Este recorrido por una galería célebre de enfermos imaginarios- de Boswell a Darwin, pasando por Proust y Warhol- desnuda la ansiedad y los temores que existen en la relación con el cuerpo, y explora el nexo entre hipocondría y creación artística. Además un libro de relatos sobre enfermedad y contagios.

Por: Brian Dillon

DARWIN dijo: "la mala saludud me salvó de las distracciones sociales y la diversión".

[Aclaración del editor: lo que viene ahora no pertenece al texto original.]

Organism: Homo sapiens
Source: Harmonizome dataset DisGeNET Gene-Disease Associations
Set type: disease
Association: gene-disease associations curated from genetic association studies
Measurement: genetic association by data aggregation from genome-wide association and other genetic association studies

Genes (11):
JAK2, NPM1, NUP98, FLT3, RB1, SPI1, VENTX, DDX41, TP53, HOXB9, KMT2A

Set: Acute Erythroleukemia
Link: https://www.disgenet.org/browser/0/1/0/C2930974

El sábado 6 de agosto de 1763, James Boswell, que tenía entonces veintidós años, abordó el paquebote Príncipe de Gales en Harwich, en la costa de Essex. El barco tenía por destino el puerto holandés de Helvoetsluys, desde donde Boswell se trasladó hasta la ciudad universitaria de Utrecht, en la cual, a insistencia de su padre, el escritor escocés iba a estudiar Derecho. Se lo castigaba por su escandalosa vida en Londres –en los últimos tiempos se había convertido al catolicismo y había tenido un hijo ilegítimo al que nunca vería–, pero nada de eso explica del todo su estado de ánimo desolado en los días anteriores a su partida para Holanda.

Su amigo y mentor Samuel Johnson lo encontró agitado, sombrío y abatido durante el viaje a Harwich que compartieron. Conmovido, el hombre mayor hizo un comentario sobre una mariposa nocturna que encontró la muerte en la llama de una vela: "Esa criatura fue su propio verdugo, y pienso que se llamaba Boswell."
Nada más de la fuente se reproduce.